Today I decided to utilise me Setouchi area pass train thing and ride some bullet trains.. and some normal trains. The pass incorporates the whole area between Kyoto and Nara, down to Fukuoka on Kyushu, and also the northern area of Shikoku and the ferries between. It is one of the lesser known passes, fortunately I purchased before the price rise when it was still good value. But alas, if you do not use it, it is a waste of money, so today I used it.
First I got on a bullet train, non reserved (never done that before) and rode 20 minutes to Mihara, a station actually built on top of the ruins of a castle. This seems a strange choice as it really limits your plans to re construct a fake castle and entice tourists to your town if there's a bullet train station perched on top of the castle wall.
From Mihara I changed to a local train and travelled 3 stops to Onomichi, a town wedged between graveyards and the sea, and the start of the famous Shimanami Kaido bike path across all the islands that I will not be doing. Instead I joined the 'route for old temples' which winds it's way along alleyways up and down the side of the hill past a sea of graveyards. If there is ever a landslide here, then the zombie apocalypse will be real.
After I was all templed out, I ignored the ropeway and walked up the hill to admire the view. I had seen it before on youtube from one of the gopro guys that just wanders around Japan saying nothing. Today it was grey so perhaps the actual view was not as good as if it were blue sky, but the clouds were pretty interesting.
Descending again, I found the Onomichi covered shopping street, a mix of completely run down and abandoned, and almost completely run down and abandoned.
It was time for a Lawson's sandwich and a bottle of water to contemplate my next move.
The next town over was Fukuyama, and almost like Mihara, there is a castle seemingly on top of the bullet train line, only this time the train just missed it and the fake castle still exists. So I boarded the Sanyo line and headed to Fukuyama and admired the closed on Monday's castle from the outside. It is iron clad on one side.
By now threatening clouds were rolling in, but still it never rained, so I boarded the Nozomi back to Hiroshima and was back in my hotel by 2pm.
So that is a day trip in the Hiroshima region of Japan that had no hiking at all. It is possible to do.

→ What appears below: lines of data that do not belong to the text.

7-cyano-7-deazaguanine biosynthesis in Longimonas halophila

Class: Purine metabolism. Proteins placed by automatic annotation (unreviewed entries).

Member: 6-carboxytetrahydropterin synthase (EC 4.1.2.50). Genes: CRI93_07430 (A0A2H3NLE8), CRI93_04260 (A0A2H3NNK4), CRI93_02070 (A0A2H3P1T9)
  7,8-dihydroneopterin 3'-triphosphate + H2O = 6-carboxy-5,6,7,8-tetrahydropterin + triphosphate + acetaldehyde + 2 H(+) [RHEA:27966]
Member: 7-carboxy-7-deazaguanine synthase (EC 4.3.99.3). Genes: queE (CRI93_05950, A0A2H3NN65)
  6-carboxy-5,6,7,8-tetrahydropterin + H(+) = 7-carboxy-7-carbaguanine + NH4(+) [RHEA:27974]
Member: 7-cyano-7-deazaguanine synthase (EC 6.3.4.20). Genes: queC (CRI93_05955, A0A2H3P8F9)
  7-carboxy-7-carbaguanine + NH4(+) + 2 ATP = 7-cyano-7-carbaguanine + 2 AMP + 2 diphosphate + 2 H(+) [RHEA:27982]
7-cyano-7-deazaguanine biosynthesis in Marinobacter maroccanus

Class: Purine metabolism. Proteins placed by automatic annotation (unreviewed entries).

Member: 6-carboxytetrahydropterin synthase (EC 4.1.2.50). Genes: KEHDKFFH_08225 (A0A2S5ZBC8), KEHDKFFH_02565 (A0A2S5ZFY1)
  7,8-dihydroneopterin 3'-triphosphate + H2O = 6-carboxy-5,6,7,8-tetrahydropterin + triphosphate + acetaldehyde + 2 H(+) [RHEA:27966]
Member: 7-carboxy-7-deazaguanine synthase (EC 4.3.99.3). Genes: queE (KEHDKFFH_05330, A0A2S5ZCR9)
  6-carboxy-5,6,7,8-tetrahydropterin + H(+) = 7-carboxy-7-carbaguanine + NH4(+) [RHEA:27974]
Member: 7-cyano-7-deazaguanine synthase (EC 6.3.4.20). Genes: queC (KEHDKFFH_05335, A0A2S5ZD04)
  7-carboxy-7-carbaguanine + NH4(+) + 2 ATP = 7-cyano-7-carbaguanine + 2 AMP + 2 diphosphate + 2 H(+) [RHEA:27982]
One subsystem of EMBL GEMs Kitasatospora setae KM 6054, a genome-scale metabolic model of Kitasatospora setae KM 6054: 20 reactions and 35 genes.
The model file names no subsystems; reactions are grouped by the subsystem or pathway that their identifiers have in BiGG, VMH, KEGG or MetaCyc.

1. Alcohol dehydrogenase (ethanol, NADP), EC 1.1.1.1, 1.1.1.184, 1.1.1.2
   Ethanol + NADP+ ⇌ Acetaldehyde + H+ + NADPH  (cytosol)
   Genes: WP_014138768.1

2. Enolase, EC 4.2.1.11
   D-Glycerate 2-phosphate ⇌ H2O + Phosphoenolpyruvate  (cytosol)
   Genes: WP_014137755.1

3. Pyruvate kinase, EC 2.7.1.40
   ADP + H+ + Phosphoenolpyruvate → ATP + Pyruvate  (cytosol)
   Genes: WP_014135177.1 or WP_014135628.1

4. Pyruvate dehydrogenase, EC 2.3.1.12
   CoA + NAD+ + Pyruvate → Acetyl-CoA + CO2 + NADH  (cytosol)
   Genes: WP_014135357.1 and WP_014135611.1 and WP_014139176.1

5. Glycine-cleavage complex, EC 1.8.1.4
   NAD+ + Dihydrolipolprotein → H+ + NADH + Lipoylprotein  (cytosol)
   Genes: WP_014135356.1 or (WP_014134185.1 and WP_033259271.1)

6. Hexokinase (D-glucose:ATP), EC 2.7.1.2
   ATP + D-Glucose → ADP + D-Glucose 6-phosphate + H+  (cytosol)
   Genes: WP_014134272.1 or WP_014135306.1 or WP_014138571.1 or WP_014139451.1

7. Glucose-6-phosphate isomerase, EC 5.3.1.9
   D-Glucose 6-phosphate ⇌ D-Fructose 6-phosphate  (cytosol)
   Genes: WP_014135842.1

8. Phosphofructokinase, EC 2.7.1.11
   ATP + D-Fructose 6-phosphate → ADP + D-Fructose 1,6-bisphosphate + H+  (cytosol)
   Genes: WP_014139211.1

9. Fructose-bisphosphate aldolase, EC 4.1.2.13
   D-Fructose 1,6-bisphosphate ⇌ Dihydroxyacetone phosphate + Glyceraldehyde 3-phosphate  (cytosol)
   Genes: WP_014136941.1 or WP_014137481.1

10. Triose-phosphate isomerase, EC 5.3.1.1
   Dihydroxyacetone phosphate ⇌ Glyceraldehyde 3-phosphate  (cytosol)
   Genes: WP_014138614.1 or WP_033258907.1

11. Glyceraldehyde-3-phosphate dehydrogenase, EC 1.2.1.59
   Glyceraldehyde 3-phosphate + NAD+ + Phosphate ⇌ 3-Phospho-D-glyceroyl phosphate + H+ + NADH  (cytosol)
   Genes: WP_014138612.1 or WP_014139088.1

12. Phosphoglycerate kinase, EC 2.7.2.3
   3-Phospho-D-glycerate + ATP ⇌ 3-Phospho-D-glyceroyl phosphate + ADP  (cytosol)
   Genes: WP_033258907.1

13. Fructose-bisphosphatase, EC 3.1.3.11
   D-Fructose 1,6-bisphosphate + H2O → D-Fructose 6-phosphate + Phosphate  (cytosol)
   Genes: WP_014137862.1 or WP_014137990.1

14. PEPCK re, EC 4.1.1.32
   GTP + Oxaloacetate → CO2 + GDP + Phosphoenolpyruvate  (cytosol)
   Genes: WP_014137842.1

15. Phosphoglycerate mutase, EC 5.4.2.12
   D-Glycerate 2-phosphate ⇌ 3-Phospho-D-glycerate  (cytosol)
   Genes: WP_014135533.1 or WP_014136569.1 or WP_014140242.1 or WP_033258289.1 or WP_051055848.1

16. 1,4-alpha-glucan branching enzyme (glycogen -> bglycogen), EC 2.4.1.18
   Glycogen → Branching glycogen  (cytosol)
   Genes: WP_014138143.1

17. Glycogen debranching enzyme (bglycogen -> glycogen), EC 2.4.1.18
   Branching glycogen → Glycogen  (cytosol)
   Genes: WP_014135147.1 or WP_014138158.1

18. Glycogen phosphorylase
   Glycogen + Phosphate → D-Glucose 1-phosphate  (cytosol)
   Genes: WP_014138143.1 or WP_014138147.1

19. Glucose-1-phosphate adenylyltransferase, EC 2.7.7.27
   ATP + D-Glucose 1-phosphate + H+ → ADPglucose + Diphosphate  (cytosol)
   Genes: WP_014133257.1

20. Glycogen synthase (ADPGlc), EC 2.4.1.21
   ADPglucose → ADP + Glycogen + H+  (cytosol)

Genes: WP_014138768.1, WP_014137755.1, WP_014136941.1, WP_014137481.1, WP_014137862.1, WP_014137990.1, WP_014138612.1, WP_014139088.1, WP_014135356.1, WP_014134185.1, WP_033259271.1, WP_014138143.1, WP_014138147.1, WP_014135147.1, WP_014138158.1, WP_014133257.1, WP_014134272.1, WP_014135306.1, WP_014138571.1, WP_014139451.1, WP_014135357.1, WP_014135611.1, WP_014139176.1, WP_014137842.1, WP_014139211.1, WP_014135842.1, WP_033258907.1, WP_014135533.1, WP_014136569.1, WP_014140242.1, WP_033258289.1, WP_051055848.1, WP_014135177.1, WP_014135628.1, WP_014138614.1

Subsystem: Glycolysis / Gluconeogenesis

As I mentioned in the wall of text above, the Bullet train station at Mihara stops on top of the demolished castle. Right on the castle walls.
I had a few minutes to spare, so why not exit the station and cross the road to take a photo?
Onomichi station is not on the bullet train line, it is on the Sanyo line. A lot of trains coming from or going to Shikoku were cancelled due to heavy rain today.
There is Onomichi station, and the hill with the ropeway behind it, which I would soon climb up.
This is the official start point of the bike path across the many islands. The start is a boat ride.
On a grey day like today, Onomichi at sea level looks like some old rusty ship yards. Probably because that is what it is.
It was time to start the route for old temples. Here is a temple.
There are so many temples they had to knock one down for the ropeway station.
I think there are roughly 5000 grave stones for each inhabitant of this town. Seriously, everywhere was a graveyard. Ship building is a dangerous business.
Nice palm trees.
Time to climb the hill. It is really only about 10 minutes to the top on foot. Here is a view part way up, with a rock.
That is the local art museum, an impressive building, closed on Monday's.
I had the concrete ring of destiny to myself.
I ran up and down its full length a few times.
Here is the view towards Hiroshima. Nice clouds.
And the view in the other direction, towards Okayama I guess.
And across the inland sea. Those are mainly many small islands.
The path down goes through the main temple, Senkoji.
You can ring the bell if you want.
After descending, I wandered into the covered shopping street, and the main shop that actually sold anything other than wigs and second hand clogs was selling lemon cakes, and lemon cake related items. I did not have a lemon cake. Should have.
Here is the almost completely abandoned part of the shopping street. Some of the shops were actually being used as car parking spaces. The actual shops!
The other end of the rather long shopping street has a few shops selling clothes for old people, and right at the end, bike shops.
Right by Onomichi station is the local department store, Fukuya. It looks a bit old from the outside, but still had a bit going on inside it.
Next stop, Fukuyama. I first wandered away from the castle side of the station to look at the roses. The station signage proudly declared Fukuyama to be the city of roses.
But I guess it is all about the castle, so here is the castle.
The chrysanthemum festival is in full swing here. They had strict crowd control in place for the 5 of us looking at the flowers.
A bit more castle.
The inside of the castle was closed, it is a museum of sorts. It is a fake castle, so the inside is concrete and vending machines. However I could wander all around it, and the back is clad with iron. There was a sign explaining that it was clad with iron on one side, but not why it was clad with iron on one side.
After castle appreciation, it was time to ascend to the top of Fukuyama station and board the Nozomi Shinkansen back to Hiroshima, which is about a 25 minute ride, unreserved (there were plenty of seats). It is still not raining here.